L’harmonisation européenne et surtout les compatibilités bilatérales permettent de régler ces difficultés pratiques. La troisième étape est celle que commencent à connaître l’Euregio Meuse-Rhin et la Grande Région : la nécessité de mettre en place des approches intégrées et des « grenzüberschreitende Verflechtungsräume » (espace intégrés transfrontaliers, ndlr).

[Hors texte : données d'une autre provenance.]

Organism: Schizosaccharomyces pombe
Source: Gene Ontology annotations
Aspect: biological process
Evidence codes: IDA direct assay

Genes annotated directly (1):
- rnh201 (ribonuclease H2 complex subunit Rnh201): involved in, IDA PMID:25106870

GO term: mismatch repair involved in maintenance of fidelity involved in DNA-dependent DNA replication
A mismatch repair process that corrects errors introduced that ensures the accuracy of DNA replication.
Identifier: GO:0070716
Parent terms: is a mismatch repair; part of DNA-templated DNA replication maintenance of fidelity
Child terms with annotated genes: ribonucleotide excision repair (1)
# farnesyl diphosphate catabolic process

Organism: Danio rerio
Source: Gene Ontology annotations
Aspect: biological process
Evidence codes: ISS sequence or structural similarity

The chemical reactions and pathways resulting in the breakdown of farnesyl diphosphate.

Genes annotated directly (1):
- plpp6 (phospholipid phosphatase 6): involved in, ISS

Identifier: GO:0045339
Synonyms: farnesyl diphosphate breakdown; farnesyl diphosphate catabolism; farnesyl diphosphate degradation
Parent terms: is a phospholipid catabolic process; is a terpenoid catabolic process; is a farnesyl diphosphate metabolic process
MP_OPISTHOTONUS
Mus musculus, MSigDB 2026.2.Mm, Mammalian Phenotype Ontology

a form of tetanic spasm in which the head, neck and spine are bent backward and the body is bowed forward

Exact source: MP:0002880

Members (5):
Myo5a, Lama2, Itpr1, Hgs, Kcnq1
Stage IIA Colon Cancer AJCC v7
Homo sapiens, DisGeNET, all sources

UMLS: C2217035
Class: Neoplastic Process

Score below 0.1, mostly text-mined (10):
- SERPINA3 (serpin family A member 3)
- ACTG1 (actin gamma 1)
- ACTG2 (actin gamma 2, smooth muscle)
- CEACAM5 (CEA cell adhesion molecule 5)
- GUCY2C (guanylate cyclase 2C)
- FHL5 (four and a half LIM domains 5)
- ACOT7 (acyl-CoA thioesterase 7)
- ACTBL2 (actin beta like 2)
- POTEKP (POTE ankyrin domain family member K, pseudogene)
- POTEM (POTE ankyrin domain family member M)
Alkalihalophilus pseudofirmus OF4: curated Gene Ontology annotations
Source: UniProt-GOA
Evidence codes: IDA direct assay; ISS sequence or structural similarity

plasma membrane (cellular component, GO:0005886)
- cadA (Probable cadmium-transporting ATPase): located in, ISS

NADH dehydrogenase (quinone) (non-electrogenic) activity (molecular function, GO:0050136)
- ndhB (NADH dehydrogenase, NDH-2B): enables, IDA PMID:18359284

P-type cadmium transporter activity (molecular function, GO:0008551)
- cadA: enables, ISS
Organism: Mus musculus
Source: MSigDB 2026.2.Mm, Mammalian Phenotype Ontology

Members (8):
- Tnfsf11 (tumor necrosis factor (ligand) superfamily, member 11)
- Tmem53 (transmembrane protein 53)
- Foxf2 (forkhead box F2)
- Gli3 (GLI-Kruppel family member GLI3)
- Rarg (retinoic acid receptor, gamma)
- Rarb (retinoic acid receptor, beta)
- Otx2 (orthodenticle homeobox 2)
- Otx1 (orthodenticle homeobox 1)

Gene set: MP_ABNORMAL_ORBITOSPHENOID_BONE_MORPHOLOGY
any structural anomaly of the bone that is situated in the orbit on either side of the presphenoid; it generally forms a part of the sphenoid in the adult, and may be independent in the young
Exact source: MP:0004457
CPNE7 (Homo sapiens): relations recorded in curated interaction databases

CPNE7 interacts with ADAMTSL4 (IntAct/BioGRID) [PMID 25416956, 32296183]; ASPDH (BioGRID) [PMID 33961781]; BAHCC1 (IntAct/BioGRID) [PMID 28514442, 33961781]; BRD1 (BioGRID) [PMID 33961781]; CALCOCO2 (IntAct/BioGRID/HPRD) [PMID 16189514, 32296183]; CAND1 (IntAct/BioGRID) [PMID 21145461]; CDCA4 (IntAct/BioGRID) [PMID 28514442, 33961781]; CDK20 (BioGRID) [PMID 33961781]; CEP250 (BioGRID) [PMID 23443559]; CEP57 (BioGRID) [PMID 23443559]; CHMP4A (BioGRID) [PMID 33961781]; COPS5 (IntAct/BioGRID) [PMID 21145461]; CPNE4 (BioGRID) [PMID 33961781]; CRAMP1 (BioGRID) [PMID 33961781]; CSAG2 (IntAct) [PMID 32761762]; CSAG3 (IntAct) [PMID 32761762]; CSNK2B (IntAct/BioGRID) [PMID 21900206]; CUL3 (IntAct/BioGRID) [PMID 21145461]; DDIT4L (IntAct/BioGRID) [PMID 32296183]; DOCK8 (IntAct/BioGRID) [PMID 28514442, 33961781]; DUSP21 (IntAct/BioGRID) [PMID 32296183]; EBF3 (IntAct/BioGRID) [PMID 28514442, 33961781]; EFHC2 (IntAct/BioGRID) [PMID 32296183]; FOXF2 (BioGRID) [PMID 33961781]; GEMIN8 (IntAct/BioGRID) [PMID 28514442, 33961781].
CPNE7 interacts with GPX7 (IntAct/BioGRID) [PMID 32296183]; GSTO1 (BioGRID) [PMID 33961781]; HEXIM1 (BioGRID) [PMID 29845934]; HNRNPL (BioGRID) [PMID 28611215]; IKZF3 (IntAct) [PMID 32296183]; KIF16B (BioGRID) [PMID 33961781]; KLHL14 (BioGRID) [PMID 33961781]; KRT75 (IntAct/BioGRID) [PMID 32296183]; LHX3 (IntAct/BioGRID) [PMID 32296183]; MAGIX (BioGRID) [PMID 33961781]; MCM2 (BioGRID) [PMID 25963833]; MEOX2 (BioGRID) [PMID 32296183]; METTL2A (IntAct/BioGRID) [PMID 28514442, 33961781]; MS4A7 (IntAct/BioGRID) [PMID 28514442, 33961781]; MTRES1 (IntAct/BioGRID) [PMID 28514442, 33961781]; NECAB1 (IntAct/BioGRID) [PMID 32296183]; OPALIN (BioGRID) [PMID 33961781]; OTP (IntAct/BioGRID) [PMID 32296183]; OTUB1 (IntAct/BioGRID) [PMID 19615732]; PBX4 (IntAct/BioGRID) [PMID 32296183]; PICK1 (IntAct/BioGRID) [PMID 32296183]; PKLR (IntAct/BioGRID) [PMID 32296183]; PLEKHG7 (BioGRID) [PMID 33961781]; RAF1 (BioGRID) [PMID 36244648]; REL (IntAct/BioGRID) [PMID 32296183].
CPNE7 interacts with RNF19B (IntAct/BioGRID) [PMID 28514442, 33961781]; RPS27A (IntAct/BioGRID) [PMID 28514442, 33961781]; SAXO1 (IntAct/BioGRID) [PMID 32296183]; SETD2 (IntAct/BioGRID) [PMID 28514442]; SPDL1 (BioGRID) [PMID 30258100]; SUPT5H (IntAct/BioGRID) [PMID 28514442]; SURF6 (BioGRID) [PMID 33961781]; TEPSIN (IntAct/BioGRID) [PMID 32296183]; THAP4 (BioGRID) [PMID 33961781]; TP53 (BioGRID) [PMID 23443559]; TRIM23 (IntAct/BioGRID) [PMID 32296183]; TRIM27 (IntAct/BioGRID) [PMID 32296183]; TRIM37 (BioGRID) [PMID 33194618]; TUBGCP3 (BioGRID) [PMID 23443559]; UBTF (IntAct/BioGRID) [PMID 28514442, 33961781]; USP53 (IntAct/BioGRID) [PMID 19615732]; UVRAG (IntAct) [PMID 20562859]; VWA2 (BioGRID) [PMID 33961781]; WASF3 (BioGRID) [PMID 33961781]; ZDHHC19 (IntAct/BioGRID) [PMID 28514442]; ZFP90 (IntAct/BioGRID) [PMID 32296183]; ZMIZ2 (IntAct/BioGRID) [PMID 32296183]; ZNF18 (IntAct/BioGRID) [PMID 32296183]; ZNF474 (IntAct/BioGRID) [PMID 32296183]; ZNF572 (IntAct/BioGRID) [PMID 32296183].
CPNE7 interacts with ZNF655 (IntAct/BioGRID) [PMID 32296183]; ZNF774 (IntAct/BioGRID) [PMID 32296183]; ZRANB1 (IntAct/BioGRID) [PMID 32296183].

Ce sont des problèmes difficiles à résoudre car il faut une culture particulière, des compétences spécifiques, des outils de coopération transfrontalière, voire même un cross-border mechanism, permettant d’appliquer sur un territoire frontalier le droit de son voisin. Des énormes chantiers sont encore devant nous, mais ces réflexions sont essentielles sur un continent aussi riche en frontières. Des structures comme le Comité des régions, la Mission Opérationnelle Transfrontalière française, la DG REGIO de la Commission européenne et l’ARFE que je préside sont des acteurs qui réfléchissent sur ces sujets. Par exemple, le Comité des régions vient de rendre un avis sur les services publics transfrontaliers ou de nombreuses choses restent à faire.

J’espère que nous pourrons valoriser ce travail lors du 50ème anniversaire de l’ARFE et je suis ravi de voir que le Comité des régions s’engage dans cette « troisième dimension » de l’intégration européenne, cette Europe des régions qui complète l’intégration des Etats européens. La subsidiarité active est un instrument de cohérence pour cette intégration européenne et nous poursuivons les travaux de la « Task Force Subsidiarité » créée en 2017 par le Président Juncker, notamment avec les « regional hubs ».

Je l’ai dis dans de très nombreux discours : l’Union européenne ne se passe uniquement à Bruxelles, Luxembourg et Strasbourg, elle se sent sur place, là où vivent les gens, dans les collectivités territoriales ! Si nous parvenons à faire du million d’élus locaux de l’UE, dans les 100000 communes, 300 régions et les centaines d’autres structures intermédiaires, des partisans de la construction européenne, l’adhésion sera plus forte et nous pourrions mieux surmonter le fossé qui se creuse entre l’Europe et ses citoyens.